General characteristics
- Type: Passenger liner
- Tonnage: 3,065 GRT
- Length: 352 ft 0 in (107.3 m)
- Beam: 39 ft 5 in (12.0 m)
- Depth of hold: 21 ft 8 in (6.6 m) (to main deck)
- Installed power: 1,600 ihp (1,200 kW)
- Propulsion: Single screw
- Sail plan: 3-masted
- Speed: 10 knots (19 km/h; 12 mph)
- Complement: 69

= SS Prins Hendrik (1871) =

Dutch Willem III class ship

SS Prins Hendrik was the third ship of the Willem III class. She was the second ship of the Stoomvaart Maatschappij Nederland (SMN) and was lost after barely two years of service.

== Context ==

=== Steamships for the Suez Canal ===
SS Prins Hendrik was the third ship of the Willem III class, which were the first ships built for the Stoomvaart Maatschappij Nederland (SMN). The SMN was founded in May 1870 for the express purpose of establishing a steam shipping line to Java via the Suez Canal, which opened in 1869. This would require steamships of a "new" class, the Willem III class.

== Characteristics ==

=== Dimensions ===
SS Prins Hendrik was 352 feet long. It was an increase of 30 feet compared to the first two ships of the class, SS Willem III and SS Prins van Oranje. The change increased the (calculated) cargo size from 2.789 tons GT to 3,065 tons GT. Which is almost 10% more.

=== Machinery ===
The compound steam engines were of nominal 400 hp, effective 1,600 ihp. The high pressure cylinder had a diameter of 50 thumbs (either Dutch cm or English inches), the low pressure cylinder of 86 thumbs. Steam pressure was 60 pounds, 6 pounds in the low-pressure cylinder. On average the engine made 53 turns per minute with an average effective power of 1,200 ihp and a speed of 10 knots.

=== Accommodation ===
There was accommodation for 90 passengers first class, 32 passengers second class, and 400 soldiers As she was the third ship of the class, the media did not show much interest in the interior. Even so, somebody gave an account of a stylish and luxurious saloon 1st class of 10 meters square with broad comfortable canapés, mahogany tables and a buffet. The saloon was painted, and had a piano that passengers could use. The second class saloon was a bit less luxurious. Furthermore, there was a library, a lady's saloon, a smoking lounge, a pharmacy, and an officers mess. The corridor along the cabins was 40 m long.

=== Complement ===
The crew of Prins Hendrik consisted of 69 persons, but this was probably not counting civilian staff.

== Service ==

=== Construction and transfer ===
Prins Hendrik was built for Stoomvaart Maatschappij Nederland (SMN) by John Elder & Co. of Govan on the River Clyde. She was launched on 17 August 1871. A strike in Glasgow then delayed delivery, so the first voyage to the East Indies was delayed from 10 to 15 November 1871. On Tuesday 24 October 1871 Prins Hendrik left the shipyard in Glasgow. She would make her trials on Thursday 26 October. After the trials she left Glasgow on Saturday 28 October. At 7:56 in the morning of Thursday 2 November Prins Hendrik of Captain J. Hendriks, arrived before Nieuwediep, and was soon towed into the harbor. This probably happened later than expected, because her departure was simultaneously postponed to 18 November. On the 17th a detachment of troops under Major A.j. Diepenbroek left Harderwijk for Nieuwediep.

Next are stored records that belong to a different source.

Genes (484): ABCF1 ACTB ACTG1 ACTR2 ACTR3 ADAM17 ADAR ADGRE5 ADM AGTRAP AIF1 AKIRIN2 ALOX5AP ANXA1 ANXA2 ANXA5 APOBEC3A APOBEC3C AQP3 ARF4 ARID5A ASH1L ATF3 ATF4 ATOX1 ATP2B1 ATRX B2M BACH1 BATF BCL2A1 BCLAF1 BID BIRC3 BOD1L1 BST2 BTG2 C5AR1 CALR CAPZA1 CAPZB CARD16 CASP4 CBX3 CCL20 CCL3 CCL3L3 CCL4 CCL4L2 CCL5 CCNK CCR1 CCR7 CD14 CD160 CD27 CD36 CD38 CD40 CD44 CD48 CD55 CD59 CD6 CD74 CD83 CDC42 CEBPB CFD CFLAR CFP CHCHD2 CIB1 CIRBP CITED2 CLEC7A CLIC1 CLU CNN2 CORO1A COTL1 CPEB4 CRIP1 CSF3R CST3 CST7 CTSC CX3CR1 CXCL10 CXCL16 CXCL2 CXCL3 CXCL8 CXCR4 CYBA CYBB CYCS CYP1B1 DDIT3 DDIT4 DDX21 DDX3X DDX5 DEK DERL1 DERL3 DNAJA1 DNAJB11 DNAJB6 DNAJB9 DNAJC15 DTX3L DUSP1 DUSP6 EEF2 EGR1 EIF2AK2 ELOC ENO1 EREG ERLEC1 ERN1 ERP29 ERP44 ETS1 EVL EZR FAU FCER1G FCGR1A FCN1 FFAR2 FGL2 FGR FLNA FOS FOXP1 FPR1 FUS G3BP2 GABARAP GADD45B GAPDH GBP1 GBP2 GBP4 GBP5 GNAS GNG2 GNLY GPSM3 GPX1 GPX4 GRB2 GRN GSTP1 GZMB GZMM H3-3A H3-3B H4C3 HBA1 HBA2 HBB HERPUD1 HIF1A HLA-A HLA-B HLA-C HLA-DPA1 HLA-DPB1 HLA-DQA1 HLA-DRA HLA-DRB1 HLA-DRB5 HLA-E HLA-F HM13 HMGA1 HMGB1 HMGB2 HMGN1 HNRNPA0 HNRNPA1 HNRNPD HNRNPK HNRNPM HP1BP3 HSP90AA1 HSP90AB1 HSP90B1 HSPA5 HSPA8 HSPB1 HSPD1 HSPE1 ICAM3 ID2 IER3 IER5 IFI16 IFI27 IFI35 IFI44L IFI6 IFIH1 IFIT1 IFIT2 IFIT3 IFITM1 IFITM2 IFITM3 IFNA1 IFNA14 IFNA2 IFNA8 IFNB1 IFNG IGLL5 IL1B IL1RN IL32 IL4R IL6 IRF1 IRF7 IRF8 ISG15 ISG20 ITGAL ITGAX ITGB1 ITGB2 JAK1 JCHAIN JMJD1C JUN KDM6B KLF10 KLF2 KLF4 KLRD1 KLRG1 LAG3 LCK LCP2 LDHA LDLR LGALS1 LGALS3 LGALS3BP LILRA5 LILRB2 LMAN1 LMNA LSP1 LY86 LY96 LYAR LYN LYZ MACF1 MANF MAP3K2 MCL1 MDM4 MEF2C MGST1 MIF MNDA MORF4L1 MPEG1 MSRB1 MT-ATP6 MT-CO1 MT-CO2 MT-CYB MT-ND1 MT-ND3 MT-ND4 MT-ND5 MT-ND6 MT2A MTSS1 MX1 MX2 MYC MYDGF MYL12A NABP1 NAMPT NCF1 NCOA7 NDUFA6 NDUFB4 NDUFS8 NFKB1 NFKBIA NFKBID NFKBIZ NLRP3 NMI NPM1 NR4A2 NT5C3A NUB1 NUCKS1 NUP214 OAS1 OAS2 OAS3 OASL P4HB PABPC4 PARK7 PARP14 PARP9 PCBP2 PCNA PDIA3 PDIA4 PDIA6 PECAM1 PIK3AP1 PKM PLAC8 PLEK PLK3 PLSCR1 PMAIP1 POLR2K POLR2L PPP1CA PPP1R15A PRDM1 PRDX1 PRDX4 PRDX5 PRF1 PRKCB PSAP PSMA2 PSMA3 PSMA4 PSMA5 PSMA7 PSMB1 PSMB10 PSMB3 PSMB6 PSMB8 PSMB9 PSMC3 PSMD4 PSMD8 PSME1 PSME2 PTGER4 PTGES3 PTGS2 PTPN6 PTPRC PTTG1 PYCARD PYHIN1 RAC1 RAD23A RBX1 REL RFC1 RGCC RHBDD2 RHOA RHOB RHOC RIGI RIPK2 RNASE2 RNASE6 RNF125 ROMO1 RPA3 RPL13A RPL26 RPL30 RPL39 RPS19 RPS27A RPS27L RPS3 RSAD2 RSL1D1 S100A12 S100A8 S100A9 SAMHD1 SDCBP SDF2L1 SEC61A1 SEC61B SERP1 SERPINA1 SERPINB2 SERPINB9 SERPING1 SETX SFPQ SGK1 SH3GLB1 SHISA5 SKIL SKP1 SLAMF7 SLC11A1 SLC38A2 SMCHD1 SMG1 SOCS3 SOD1 SOD2 SP100 SPN SPON2 SQSTM1 SSR1 STAT1 STAT3 STK4 STXBP2 SUMO1 SYF2 TAP1 TGFB1 TIMP1 TLN1 TMBIM6 TMSB4X TNF TNFAIP3 TNFAIP6 TNFRSF1B TOMM7 TPR TPT1 TRA2B TREM1 TRIB1 TRIM22 TSC22D3 TSPO TUBB TUBB4B TXN TXNIP TYROBP UBA52 UBB UBC UBE2D3 UBE2J1 UBE2L6 UBE2N UBXN1 UBXN4 UCP2 UFC1 UPP1 USP15 USP16 VAMP8 VIM VPS13C XAF1 XBP1 XCL2 YBX1 YTHDF2 YWHAE YWHAZ ZBP1 ZEB2 ZFP36 ZFP36L1 ZFP36L2
Column: mmc13.xlsx-Response_to_stress-Unnamed_0; mmc16.xlsx-Response_to_stress-Unnamed_0; mmc14.xlsx-Response_to_stress-Unnamed_0; mmc15.xlsx-Response_to_stress-Unnamed_0

Genes (84): ADAR APOBEC3A APOBEC3C ARF1 BIRC3 BST2 CCL4 CCL5 CD40 CFL1 CLU CXCL10 CXCR4 DDIT4 DDX21 DDX3X DTX3L EEF1G EIF2AK2 ENO1 FGL2 FGR FLNA GBP1 HMGA1 HSPB1 IFI16 IFI27 IFI44 IFI44L IFI6 IFIH1 IFIT1 IFIT2 IFIT3 IFITM1 IFITM2 IFITM3 IFNA1 IFNA14 IFNA2 IFNA8 IFNB1 IFNG IL1B IL6 IRF1 IRF7 ISG15 ISG20 ITGAX MX1 MX2 NLRP3 NPC2 NT5C3A OAS1 OAS2 OAS3 OASL PARP9 PCBP2 PIM2 PLSCR1 PMAIP1 PRF1 PSMA2 PTPRC PYCARD RIGI RNASE2 RNASE6 RNF125 RPS15A RSAD2 SAMHD1 SPON2 STAT1 STMN1 TNF TNFAIP3 TPT1 TRIM22 USP15
Column: mmc13.xlsx-Response_to_virus-Unnamed_0; mmc16.xlsx-Response_to_virus-Unnamed_0; mmc14.xlsx-Response_to_virus-Unnamed_0; mmc15.xlsx-Response_to_virus-Unnamed_0

Genes (165): ABCF1 ATF4 AURKAIP1 BANK1 BTG2 CALR CCL5 CIRBP CNBP CPEB4 DDX3X EEF1A1 EEF1B2 EEF1D EEF1G EEF2 EIF1 EIF2AK2 EIF2S2 EIF3A EIF3D EIF3E EIF3F EIF3G EIF3H EIF3J EIF3K EIF3L EIF3M EIF4A2 EIF4B EIF4G2 EIF4H EIF5 EIF5A EIF5B ELOC FAU GADD45GIP1 GAPDH GZMB HNRNPD HSPB1 IL6 MAGOH MRPL54 MTPN MYC NACA NPM1 NUCLEOLIN PA2G4 PABPC1 PABPC4 PPA1 PPP1CA PPP1R15A RBM3 RBM8A RGS2 RHOA RPL10 RPL10A RPL11 RPL12 RPL13 RPL13A RPL14 RPL15 RPL17 RPL18 RPL18A RPL19 RPL21 RPL22 RPL22L1 RPL23 RPL23A RPL24 RPL26 RPL27 RPL27A RPL28 RPL29 RPL3 RPL30 RPL31 RPL32 RPL34 RPL35 RPL35A RPL36 RPL36A RPL36AL RPL37 RPL37A RPL38 RPL39 RPL4 RPL41 RPL5 RPL6 RPL7 RPL7A RPL8 RPL9 RPLP0 RPLP1 RPLP2 RPS10 RPS11 RPS12 RPS13 RPS14 RPS15 RPS15A RPS16 RPS17 RPS18 RPS19 RPS2 RPS20 RPS21 RPS23 RPS24 RPS25 RPS26 RPS27 RPS27A RPS27L RPS28 RPS29 RPS3 RPS3A RPS4X RPS4Y1 RPS5 RPS6 RPS7 RPS8 RPS9 RPSA RRBP1 RSL24D1 SERP1 SRP9 STAT3 TCOF1 TMA7 TNF TNRC6B TOB1 TPR TRMT112 UBA52 USP16 VIM WARS1 XRN1 YBX1 YTHDF2 ZC3H15 ZFP36 ZFP36L1 ZFP36L2
Column: mmc13.xlsx-Translation-Unnamed_0; mmc16.xlsx-Translation-Unnamed_0; mmc14.xlsx-Translation-Unnamed_0; mmc15.xlsx-Translation-Unnamed_0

=== First voyage to the East Indies ===
On 18 November 1871 Prins Hendrik steamed to the Texel roadstead to prepare her departure. On 19 November she finally steamed to sea for her first voyage to Batavia. On Monday 20 November she passed Dungeness at 5 AM. On 3 December she arrived in Port Said, and on 7 December she left Suez. On 29 December Prins Hendrik arrived in Batavia in the early morning. On 13 January she continued to Surabaya.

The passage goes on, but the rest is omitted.